Aug 01 2015

A Tale of Two Women

(Saltscapes Magazine, Jul/Aug 2015)

New Brunswick has been well served by two dynamic women who worked tirelessly for environmental justice.

In 1962, Rachel Carson’s seminal book, Silent Spring, which explored the links between pesticide use, wildlife mortality, and human cancer, sparked what became a global environmental movement. Educated as a marine biologist, Carson was a reluctant activist compelled by her sense of justice. She wrote to a friend, “Knowing what I do, there would be no future peace for me if I kept silent.”  Carson died of cancer just two years following the book’s publication. Although subjected to vicious attacks by the chemical industry and policy makers before her death, her conviction and work changed history and inspired generations of environmental voices.

New Brunswick’s Dr. Mary Majka and Inka Milewski are two of those voices.

Mary

On June 14, 2014, a crowd gathered in a rural hall not far from Mary’s Point, NB to celebrate the life and legacy of naturalist, Dr. Mary Majka, who had passed away the previous February at the age of 90.

Mary was a pioneer in the fledgling environmental movement in New Brunswick.
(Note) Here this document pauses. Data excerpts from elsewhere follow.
Glycerophospholipid metabolism in an organism or community that the file does not name
Subsystem of SRR9205996.asm1 (Gibbons-Lab/2021_microbiome_course_data), a genome-scale metabolic model of an organism or community that the file does not name. It holds 110 reactions and 12 genes.
The model file names no subsystems; reactions are grouped by the subsystem or pathway that their identifiers have in BiGG, VMH, KEGG or MetaCyc.

reaction | equation | compartment | EC | gene rule | PMID
2 acyl acyl carrier protein glycerophospho glycerol acyltransferase  n C160 | 2-Acyl-sn-glycero-3-phosphoglycerol (n-C16:1) + Cis-hexadec-9-enoyl-[acyl-carrier protein] (n-C16:1) → Acyl carrier protein + Phosphatidylglycerol (dihexadec-9-enoyl, n-C16:1) | cytosol | - | k141_15_256 | -
2 acyl acyl carrier protein glycerophospho glycerol acyltransferase  n C160 | 2-Acyl-sn-glycero-3-phosphoethanolamine (n-C16:1) + Cis-hexadec-9-enoyl-[acyl-carrier protein] (n-C16:1) → Acyl carrier protein + Phosphatidylethanolamine (dihexadec-9enoyl, n-C16:1) | cytosol | - | k141_15_256 | -
2-acyl-glycerophospho-ethanolamine acyltransferase (n-C14:0) | 2-Acyl-sn-glycero-3-phosphoethanolamine (n-C14:0) + ATP + Tetradecanoate (n-C14:0) → AMP + Phosphatidylethanolamine (ditetradecanoyl, n-C14:0) + Diphosphate | cytosol | - | k141_34_3 | -
2-acyl-glycerophospho-ethanolamine acyltransferase (n-C16:0) | 2-Acyl-sn-glycero-3-phosphoethanolamine (n-C16:0) + ATP + Hexadecanoate (n-C16:0) → AMP + Phosphatidylethanolamine (dihexadecanoyl, n-C16:0) + Diphosphate | cytosol | 2.3.1.40 | k141_34_3 | -
2-acyl-glycerophospho-ethanolamine acyltransferase (n-C18:0) | 2-Acyl-sn-glycero-3-phosphoethanolamine (n-C18:0) + ATP + Octadecanoate (n-C18:0) → AMP + Phosphatidylethanolamine (dioctadecanoyl, n-C18:0) + Diphosphate | cytosol | 2.3.1.40 | k141_34_3 | -
2-acyl-glycerophospho-ethanolamine acyltransferase (n-C18:1) | 2-Acyl-sn-glycero-3-phosphoethanolamine (n-C18:1) + ATP + Octadecenoate (n-C18:1) → AMP + Phosphatidylethanolamine (dioctadec-11-enoyl, n-C18:1) + Diphosphate | cytosol | - | k141_34_3 | -
2-acyl-glycerophospho-glycerol acyltransferase (n-C14:0) | 2-Acyl-sn-glycero-3-phosphoglycerol (n-C14:0) + ATP + Tetradecanoate (n-C14:0) → AMP + Phosphatidylglycerol (ditetradecanoyl, n-C14:0) + Diphosphate | cytosol | - | k141_34_3 | -
2-acyl-glycerophospho-glycerol acyltransferase (n-C16:0) | 2-Acyl-sn-glycero-3-phosphoglycerol (n-C16:0) + ATP + Hexadecanoate (n-C16:0) → AMP + Phosphatidylglycerol (dihexadecanoyl, n-C16:0) + Diphosphate | cytosol | - | k141_34_3 | -
Cardiolipin synthase (n-C16:0) | 2 Phosphatidylglycerol (dihexadecanoyl, n-C16:0) ⇌ Cardiolipin (tetrahexadecanoyl, n-C16:0) + Glycerol | cytosol | - | k141_21_35 | -
2-acyl-glycerophospho-glycerol acyltransferase (n-C18:0) | 2-Acyl-sn-glycero-3-phosphoglycerol (n-C18:0) + ATP + Octadecanoate (n-C18:0) → AMP + Phosphatidylglycerol (dioctadecanoyl, n-C18:0) + Diphosphate | cytosol | - | k141_34_3 | -
2-acyl-glycerophospho-glycerol acyltransferase (n-C18:1) | 2-Acyl-sn-glycero-3-phosphoglycerol (n-C18:1) + ATP + Octadecenoate (n-C18:1) → AMP + Phosphatidylglycerol (dioctadec-11-enoyl, n-C18:1) + Diphosphate | cytosol | - | k141_34_3 | -
Acyl-(acyl carrier protein):phosphate acyltransferase (C12:0) | Dodecanoyl-ACP (n-C12:0ACP) + H+ + Phosphate → Acyl carrier protein + Dodecanoly-phosphate (n-C12:0) | cytosol | - | k141_15_320 or k141_40_61 | -
Acyl-phosphate:glycerol-3-phosphate acyltransferase (C12:0) | Dodecanoly-phosphate (n-C12:0) + Glycerol 3-phosphate → 1-dodecanoyl-sn-glycerol 3-phosphate + H+ + Phosphate | cytosol | - | k141_10_227 | -
1-tetradecanoyl-sn-glycerol 3-phosphate O-acyltransferase (n-C12:0) | 1-dodecanoyl-sn-glycerol 3-phosphate + Dodecanoyl-ACP (n-C12:0ACP) → Acyl carrier protein + 1,2-didodecanoyl-sn-glycerol 3-phosphate | cytosol | 2.3.1.51 | k141_10_12 | -
CDP-diacylglycerol synthetase (n-C12:0) | CTP + H+ + 1,2-didodecanoyl-sn-glycerol 3-phosphate → CDP-1,2-didodecanoylglycerol + Diphosphate | cytosol | 2.7.7.41 | k141_10_179 | -
Phosphatidylglycerol synthase (n-C12:0) | CDP-1,2-didodecanoylglycerol + Glycerol 3-phosphate → CMP + H+ + Phosphatidylglycerophosphate (didodecanoyl, n-C12:0) | cytosol | 2.7.8.5 | k141_39_43 | -
Phosphatidylserine syntase (n-C12:0) | CDP-1,2-didodecanoylglycerol + L-Serine → CMP + H+ + Phosphatidylserine (didodecanoyl, n-C12:0) | cytosol | 2.7.8.8 | k141_17_56 | -
Phosphatidylserine decarboxylase (n-C12:0) | H+ + Phosphatidylserine (didodecanoyl, n-C12:0) → CO2 + Phosphatidylethanolamine (didodecanoyl, n-C12:0) | cytosol | 4.1.1.65 | k141_34_69 | -
Acyl-(acyl carrier protein):phosphate acyltransferase (C14:1) | H+ + Phosphate + Cis-tetradec-7-enoyl-[acyl-carrier protein] (n-C14:1) → Acyl carrier protein + Tetradecanoyl-phosphate (n-C14:1) | cytosol | - | k141_15_320 or k141_40_61 | -
Acyl-phosphate:glycerol-3-phosphate acyltransferase (C14:1) | Glycerol 3-phosphate + Tetradecanoyl-phosphate (n-C14:1) → 1-tetradec-7-enoyl-sn-glycerol 3-phosphate + H+ + Phosphate | cytosol | - | k141_10_227 | -
1-tetradec-7-enoyl-sn-glycerol 3-phosphate O-acyltransferase (n-C14:1) | 1-tetradec-7-enoyl-sn-glycerol 3-phosphate + Cis-tetradec-7-enoyl-[acyl-carrier protein] (n-C14:1) → Acyl carrier protein + 1,2-ditetradec-7-enoyl-sn-glycerol 3-phosphate | cytosol | 2.3.1.51 | - | -
CDP-diacylglycerol synthetase (n-C14:1) | CTP + H+ + 1,2-ditetradec-7-enoyl-sn-glycerol 3-phosphate → CDP-1,2-ditetradec-7-enoylglycerol + Diphosphate | cytosol | 2.7.7.41 | - | -
Phosphatidylglycerol synthase (n-C14:1) | CDP-1,2-ditetradec-7-enoylglycerol + Glycerol 3-phosphate → CMP + H+ + Phosphatidylglycerophosphate (ditetradec-7-enoyl, n-C14:1) | cytosol | - | k141_39_43 | -
Phosphatidylserine syntase (n-C14:1) | CDP-1,2-ditetradec-7-enoylglycerol + L-Serine → CMP + H+ + Phosphatidylserine (ditetradec-7-enoyl, n-C14:1) | cytosol | - | k141_17_56 | -
Phosphatidylserine decarboxylase (n-C14:1) | H+ + Phosphatidylserine (ditetradec-7-enoyl, n-C14:1) → CO2 + Phosphatidylethanolamine (ditetradec-7-enoyl, n-C14:1) | cytosol | - | k141_34_69 | -
Acyl-(acyl carrier protein):phosphate acyltransferase (C16:1) | H+ + Cis-hexadec-9-enoyl-[acyl-carrier protein] (n-C16:1) + Phosphate → Acyl carrier protein + Hexadecanoyl-phosphate (n-C16:1) | cytosol | - | k141_15_320 or k141_40_61 | -
Acyl-phosphate:glycerol-3-phosphate acyltransferase (C16:1) | Glycerol 3-phosphate + Hexadecanoyl-phosphate (n-C16:1) → 1-hexadec-9-enoyl-sn-glycerol 3-phosphate + H+ + Phosphate | cytosol | - | k141_10_227 | -
1-hexadec-7-enoyl-sn-glycerol 3-phosphate O-acyltransferase (n-C16:1) | 1-hexadec-9-enoyl-sn-glycerol 3-phosphate + Cis-hexadec-9-enoyl-[acyl-carrier protein] (n-C16:1) → Acyl carrier protein + 1,2-dihexadec-9-enoyl-sn-glycerol 3-phosphate | cytosol | 2.3.1.51 | k141_10_12 | -
CDP-diacylglycerol synthetase (n-C16:1) | CTP + H+ + 1,2-dihexadec-9-enoyl-sn-glycerol 3-phosphate → CDP-1,2-dihexadec-9-enoylglycerol + Diphosphate | cytosol | 2.7.7.41 | k141_10_179 | -
Phosphatidylglycerol synthase (n-C16:1) | CDP-1,2-dihexadec-9-enoylglycerol + Glycerol 3-phosphate → CMP + H+ + Phosphatidylglycerophosphate (dihexadec-9-enoyl, n-C16:1) | cytosol | 2.7.8.5 | k141_39_43 | -
Phosphatidylserine syntase (n-C16:1) | CDP-1,2-dihexadec-9-enoylglycerol + L-Serine → CMP + H+ + Phosphatidylserine (dihexadec-9-enoyl, n-C16:1) | cytosol | 2.7.8.8 | k141_17_56 | -
Phosphatidylserine decarboxylase (n-C16:1) | H+ + Phosphatidylserine (dihexadec-9-enoyl, n-C16:1) → CO2 + Phosphatidylethanolamine (dihexadec-9enoyl, n-C16:1) | cytosol | 4.1.1.65 | k141_34_69 | -
Diacylglycerol kinase (n-C12:0) | 1,2-Diacyl-sn-glycerol (didodecanoyl, n-C12:0) + ATP → ADP + H+ + 1,2-didodecanoyl-sn-glycerol 3-phosphate | cytosol | - | - | -
Diacylglycerol kinase (n-C14:0) | 1,2-Diacyl-sn-glycerol (ditetradecanoyl, n-C14:0) + ATP → ADP + H+ + 1,2-ditetradecanoyl-sn-glycerol 3-phosphate | cytosol | - | - | -
CDP-diacylglycerol synthetase (n-C14:0) | CTP + H+ + 1,2-ditetradecanoyl-sn-glycerol 3-phosphate → CDP-1,2-ditetradecanoylglycerol + Diphosphate | cytosol | 2.7.7.41 | k141_10_179 | -
Phosphatidylglycerol synthase (n-C14:0) | CDP-1,2-ditetradecanoylglycerol + Glycerol 3-phosphate → CMP + H+ + Phosphatidylglycerophosphate (ditetradecanoyl, n-C14:0) | cytosol | - | k141_39_43 | -
Diacylglycerol kinase (n-C14:1) | 1,2-Diacyl-sn-glycerol (ditetradec-7-enoyl, n-C14:1) + ATP → ADP + H+ + 1,2-ditetradec-7-enoyl-sn-glycerol 3-phosphate | cytosol | - | - | -
Diacylglycerol kinase (n-C16:0) | 1,2-Diacyl-sn-glycerol (dihexadecanoyl, n-C16:0) + ATP → ADP + H+ + 1,2-dihexadecanoyl-sn-glycerol 3-phosphate | cytosol | 2.7.1.107 | - | -
CDP-diacylglycerol synthetase (n-C16:0) | CTP + H+ + 1,2-dihexadecanoyl-sn-glycerol 3-phosphate → CDP-1,2-dihexadecanoylglycerol + Diphosphate | cytosol | 2.7.7.41 | k141_10_179 | -
Phosphatidylglycerol synthase (n-C16:0) | CDP-1,2-dihexadecanoylglycerol + Glycerol 3-phosphate → CMP + H+ + Phosphatidylglycerophosphate (dihexadecanoyl, n-C16:0) | cytosol | 2.7.8.5 | k141_39_43 | -
Diacylglycerol kinase (n-C16:1) | 1,2-Diacyl-sn-glycerol (dihexadec-9-enoyl, n-C16:1) + ATP → ADP + H+ + 1,2-dihexadec-9-enoyl-sn-glycerol 3-phosphate | cytosol | - | - | -
Diacylglycerol kinase (n-C18:0) | 1,2-Diacyl-sn-glycerol (dioctadecanoyl, n-C18:0) + ATP → ADP + H+ + 1,2-dioctadecanoyl-sn-glycerol 3-phosphate | cytosol | - | - | -
CDP-diacylglycerol synthetase (n-C18:0) | CTP + H+ + 1,2-dioctadecanoyl-sn-glycerol 3-phosphate → CDP-1,2-dioctadecanoylglycerol + Diphosphate | cytosol | 2.7.7.41 | k141_10_179 | -
Phosphatidylglycerol synthase (n-C18:0) | CDP-1,2-dioctadecanoylglycerol + Glycerol 3-phosphate → CMP + H+ + Phosphatidylglycerophosphate (dioctadecanoyl, n-C18:0) | cytosol | 2.7.8.5 | k141_39_43 | -
Diacylglycerol kinase (n-C18:1) | 1,2-Diacyl-sn-glycerol (dioctadec-11-enoyl, n-C18:1) + ATP → ADP + H+ + 1,2-dioctadec-11-enoyl-sn-glycerol 3-phosphate | cytosol | - | - | -
CDP-diacylglycerol synthetase (n-C18:1) | CTP + H+ + 1,2-dioctadec-11-enoyl-sn-glycerol 3-phosphate → CDP-1,2-dioctadec-11-enoylglycerol + Diphosphate | cytosol | 2.7.7.41 | k141_10_179 | -
Phosphatidylglycerol synthase (n-C18:1) | CDP-1,2-dioctadec-11-enoylglycerol + Glycerol 3-phosphate → CMP + H+ + Phosphatidylglycerophosphate (dioctadec-11-enoyl, n-C18:1) | cytosol | 2.7.8.5 | k141_39_43 | -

Although widely-recognized for her 1967-74 children’s television show, ‘Have you Seen?’, and for her life’s work protecting fragile habitats like the Mary’s Point Shorebird Reserve, Mary also contributed to the first environmental organizations, advocated for better environmental legislation, and undertook projects to safeguard the cultural and natural heritage of her adopted country.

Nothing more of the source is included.